Items listed in a dataset
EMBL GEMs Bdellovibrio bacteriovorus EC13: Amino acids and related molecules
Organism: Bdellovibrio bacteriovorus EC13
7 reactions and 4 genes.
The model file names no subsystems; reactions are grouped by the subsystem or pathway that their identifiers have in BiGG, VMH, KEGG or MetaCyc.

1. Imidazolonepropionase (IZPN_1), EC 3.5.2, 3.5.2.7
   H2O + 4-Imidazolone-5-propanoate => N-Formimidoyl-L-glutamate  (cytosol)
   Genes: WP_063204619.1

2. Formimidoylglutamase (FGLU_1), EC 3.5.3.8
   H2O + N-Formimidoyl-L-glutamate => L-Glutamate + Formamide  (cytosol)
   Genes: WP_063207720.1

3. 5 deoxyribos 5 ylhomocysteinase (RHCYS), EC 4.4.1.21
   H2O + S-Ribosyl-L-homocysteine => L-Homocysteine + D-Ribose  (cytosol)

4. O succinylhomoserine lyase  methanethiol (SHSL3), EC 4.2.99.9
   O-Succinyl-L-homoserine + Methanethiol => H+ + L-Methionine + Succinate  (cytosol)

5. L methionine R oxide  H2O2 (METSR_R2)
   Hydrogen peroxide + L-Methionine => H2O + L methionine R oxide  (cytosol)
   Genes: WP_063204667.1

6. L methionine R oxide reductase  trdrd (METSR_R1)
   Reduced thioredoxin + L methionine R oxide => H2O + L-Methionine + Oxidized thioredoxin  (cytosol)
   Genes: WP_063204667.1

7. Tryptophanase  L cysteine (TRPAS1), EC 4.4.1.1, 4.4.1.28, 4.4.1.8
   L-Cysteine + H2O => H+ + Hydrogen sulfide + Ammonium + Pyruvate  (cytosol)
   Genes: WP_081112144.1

Work instructions: In the records above, locate every line with the string "oxide" and copy it.

Answer to the exercise:
5. L methionine R oxide  H2O2 (METSR_R2)
   Hydrogen peroxide + L-Methionine => H2O + L methionine R oxide  (cytosol)
6. L methionine R oxide reductase  trdrd (METSR_R1)
   Reduced thioredoxin + L methionine R oxide => H2O + L-Methionine + Oxidized thioredoxin  (cytosol)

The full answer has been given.